We all know that doctors are people too, though many times they are placed upon pedestals where they don’t belong. The same percentage of doctors as the general public become substance abusers with 10-12% becoming impaired during the time they are in practice. The article goes through great lengths to have us believe in the success of the program based on the results of the 5 year study running from September 1995 to September 2001. It demonstrated that of the 780 physicians 63% of 144 the surgeons and 65% of 636 non-surgeons successfully completed monitoring programs within five years where they had to submit to random drug sampling that all is going better than expected in according to the medical world.
Though the American Medical Association is claiming this as a success and I suppose it is given the difficulty for many to release drug and alcohol habits, there is the upsetting reality that impaired doctors are preforming surgeries while other doctors are treating people without the cognitive abilities to do so in a competent manner.
There was another article that was posted November 10, 2010 by the NBC I-Team that discussed what happens when substance abusing doctors and nurses are treating their patients while impaired. The results aren’t pretty. The article details how a surgical technician injected herself with the drugs meant for the patient. She then replaced the drug she used for herself with a saline solution placing the used needle back into the patient. The end result was infecting the patient with hepatitis C. Worse, this technician ended up infecting a total of 36 patients before she was caught.
The sad fact is that doctors, nurses and medical technicians are not required to take any drug test, such as subway conductors or pilots do. The same American Medical Association who reported the success rates of substance abuse spoken about above is on record as being opposed to random drug testing of its members siting cost as being one of the main reasons. Confidentiality issues would be another. However, at Massachusetts General Hospital anesthesiologists and the nurses working with them are required to take random drug tests because of the potency and availability of these drugs to the these specialists. Dr. Michael Fitzsimmons who started the program states that the occurrence of substance abuse is the same with those in the medical profession as with the general population. So it is in the patients interest to make sure that they are being treated by professionals who are clean themselves. Dr. Fitzsimmons goes on to explain that Massachusetts General Hospital does spends thousands of dollars on these drug tests which many hospitals do not have the money to cover.

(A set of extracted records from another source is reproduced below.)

# Metabolic pathways - Magnetospirillum sp. ME-1 (part 6 of 8)
KEGG pathway magn01100
Organism: Magnetospirillum sp. ME-1 (Prokaryotes > Bacteria > Alphaproteobacteria > Magnetospirillum)

## Further reactions
* Poly-beta-hydroxybutyrate <=> (R)-3-((R)-3-Hydroxybutanoyloxy)butanoate. Poly-beta-hydroxybutyrate + H2O <=> Poly[(R)-3-hydroxybutanoate]x + (R)-3-((R)-3-Hydroxybutanoyloxy)butanoate (R05118, EC 3.1.1.75). Catalysed by poly(3-hydroxybutyrate) depolymerase: WV31_03220.
* Propanoyl-CoA <=> Propanoyl phosphate. Propanoyl-CoA + Orthophosphate <=> Propanoyl phosphate + CoA (R00921, EC 2.3.1.8). Catalysed by phosphate acetyltransferase: WV31_06485.
* Propanoyl-CoA <=> (S)-Methylmalonyl-CoA. (S)-Methylmalonyl-CoA <=> Propanoyl-CoA + CO2 (R00923, EC 4.1.1.-). Catalysed by methylmalonyl-CoA decarboxylase: WV31_08090.
* Methylmalonate <=> (R)-Methylmalonyl-CoA. Methylmalonate + CoA + ATP <=> (R)-Methylmalonyl-CoA + AMP + Diphosphate (R03383, EC 6.2.1.-). Catalysed by malonyl-CoA/methylmalonyl-CoA synthetase: WV31_16465.
* Propanoyl-CoA <=> 2-Methylacetoacetyl-CoA. Propanoyl-CoA + Acetyl-CoA <=> CoA + 2-Methylacetoacetyl-CoA (R00927, EC 2.3.1.16). Catalysed by acetyl-CoA acyltransferase: WV31_20635.
* 2,5-Dichloro-4-oxohex-2-enedioate <=> 2,5-Dichloro-carboxymethylenebut-2-en-4-olide. 2,5-Dichloro-carboxymethylenebut-2-en-4-olide + H2O <=> 2,5-Dichloro-4-oxohex-2-enedioate (R06835, EC 3.1.1.45). Catalysed by carboxymethylenebutenolidase: WV31_11775.
* L-Glutamate <=> L-Glutamine. L-Glutamine + H2O <=> L-Glutamate + Ammonia (R00256, EC 3.5.1.2, 6.3.5.5). Catalysed by carbamoyl-phosphate synthase large subunit: WV31_02505; carbamoyl-phosphate synthase small subunit: WV31_02515; phosphoribosylformylglycinamidine synthase subunit PurQ / glutaminase: WV31_19345.
* L-Glutamate <=> D-Glutamate (R00260, EC 5.1.1.3). Catalysed by glutamate racemase: WV31_01030, WV31_16500.
* 2-Oxoglutarate <=> L-Glutamate. 2 L-Glutamate + NADP+ <=> L-Glutamine + 2-Oxoglutarate + NADPH + H+ (R00114, EC 1.4.1.13). Catalysed by glutamate synthase (NADPH) large chain: WV31_14560; glutamate synthase (NADPH) small chain: gltD, WV31_14565.
* L-Glutamate <=> (S)-1-Pyrroline-5-carboxylate. (S)-1-Pyrroline-5-carboxylate + NAD+ + 2 H2O <=> L-Glutamate + NADH + H+ (R00707, EC 1.2.1.88). Catalysed by RHH-type transcriptional regulator, proline utilization regulon repressor / proline dehydrogenase / delta 1-pyrroline-5-carboxylate dehydrogenase: WV31_06955.
* 2-Oxoglutarate <=> L-Glutamate. L-Glutamate + NAD+ + H2O <=> 2-Oxoglutarate + Ammonia + NADH + H+ (R00243, EC 1.4.1.2). Catalysed by glutamate dehydrogenase: WV31_12805.
* (4R)-4-Hydroxy-2-oxoglutarate <=> L-erythro-4-Hydroxyglutamate. L-erythro-4-Hydroxyglutamate + 2-Oxoglutarate <=> (4R)-4-Hydroxy-2-oxoglutarate + L-Glutamate (R05052, EC 2.6.1.1). Catalysed by aspartate aminotransferase: WV31_03025.
* L-erythro-4-Hydroxyglutamate <=> L-1-Pyrroline-3-hydroxy-5-carboxylate. L-1-Pyrroline-3-hydroxy-5-carboxylate + NAD+ + 2 H2O <=> L-erythro-4-Hydroxyglutamate + NADH + H+ (R04444, EC 1.2.1.88). Catalysed by RHH-type transcriptional regulator, proline utilization regulon repressor / proline dehydrogenase / delta 1-pyrroline-5-carboxylate dehydrogenase: WV31_06955.
* L-erythro-4-Hydroxyglutamate <=> L-1-Pyrroline-3-hydroxy-5-carboxylate. L-1-Pyrroline-3-hydroxy-5-carboxylate + NADP+ + 2 H2O <=> L-erythro-4-Hydroxyglutamate + NADPH + H+ (R04445, EC 1.2.1.88). Catalysed by RHH-type transcriptional regulator, proline utilization regulon repressor / proline dehydrogenase / delta 1-pyrroline-5-carboxylate dehydrogenase: WV31_06955.
* L-erythro-4-Hydroxyglutamate <=> L-4-Hydroxyglutamate semialdehyde. L-erythro-4-Hydroxyglutamate + NADH + H+ <=> L-4-Hydroxyglutamate semialdehyde + NAD+ + H2O (R05051, EC 1.2.1.88). Catalysed by RHH-type transcriptional regulator, proline utilization regulon repressor / proline dehydrogenase / delta 1-pyrroline-5-carboxylate dehydrogenase: WV31_06955.
* L-Serine + Glyoxylate <=> Glycine + Hydroxypyruvate. L-Serine + Pyruvate <=> Hydroxypyruvate + L-Alanine (R00585, EC 2.6.1.51). Catalysed by alanine-glyoxylate transaminase / serine-glyoxylate transaminase / serine-pyruvate transaminase: WV31_07605, WV31_12065.
* Pyridoxine <=> Pyridoxine phosphate. ATP + Pyridoxine <=> ADP + Pyridoxine phosphate (R01909, EC 2.7.1.35). Catalysed by pyridoxine kinase: WV31_15120.
* Ammonia <=> Hydroxylamine. Ammonia + NAD+ + H2O <=> Hydroxylamine + NADH + H+ (R00143, EC 1.7.99.1). Catalysed by nitrite reductase (NO-forming) / hydroxylamine reductase: WV31_04530, WV31_17810.
* Acetate <=> Acetyl adenylate. ATP + Acetate <=> Diphosphate + Acetyl adenylate (R00316, EC 6.2.1.1). Catalysed by acetyl-CoA synthetase: WV31_04465, WV31_15750, WV31_17945.
* Acetyl adenylate <=> Acetyl-CoA. Acetyl adenylate + CoA <=> AMP + Acetyl-CoA (R00236, EC 6.2.1.1). Catalysed by acetyl-CoA synthetase: WV31_04465, WV31_15750, WV31_17945.
* Acetaldehyde <=> Acetate. Acetaldehyde + NAD+ + H2O <=> Acetate + NADH + H+ (R00710, EC 1.2.1.3). Catalysed by aldehyde dehydrogenase (NAD+): WV31_06295.
* alpha-D-Ribose 1,2-cyclic phosphate 5-phosphate <=> D-Ribose 1,5-bisphosphate. alpha-D-Ribose 1,2-cyclic phosphate 5-phosphate + H2O <=> D-Ribose 1,5-bisphosphate (R10205, EC 3.1.4.55). Catalysed by phosphoribosyl 1,2-cyclic phosphate phosphodiesterase: WV31_07290.
* Pyruvate <=> (R)-Lactate. (R)-Lactate + 2 Ferricytochrome c <=> Pyruvate + 2 Ferrocytochrome c + 2 H+ (R00197, EC 1.1.2.4). Catalysed by D-lactate dehydrogenase (cytochrome): WV31_20615.
* Acetyl phosphate <=> Acetate. Acetyl phosphate + H2O <=> Acetate + Orthophosphate (R00317, EC 3.6.1.7). Catalysed by acylphosphatase: WV31_13840.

One needs to ask the question: Why it is that other occupational requirements are stronger in the regards to drug testing than that of those who have easy access to the substances themselves? These are people who are easily able to hide their addictions according to the professionals who were interviewed in these articles. Doctors are to do no harm, and yet, it seems that they feel that they are able to self monitor with the horrendous results of those reported above because of one surgical technician with a problem. Keep in mind this is only one case of a substance abusing medical professional.
What can you do about this issue? Be aware that medical professionals are only people who have huge responsibilities creating greater stressors on them than many others. Given that they are in the places where the most potent drugs are available they too may weaken and get addicted before they are even aware of what happened as these issues come about in a subtle manner. Getting help is difficult for any addict, even more so for doctors whose whole reputation is built on being honest and capable. This makes it a bit more difficult for them to seek the help they need and are sometimes forced by the accreditation bodies or institutions that they work in to seek the help they need or lose their licenses to practice. It seems to me that they ought to be forced to have the same random drug screenings as anyone who is in a profession where the public is placed at risk by being employed to do a job that requires the highest of competence to perform safely.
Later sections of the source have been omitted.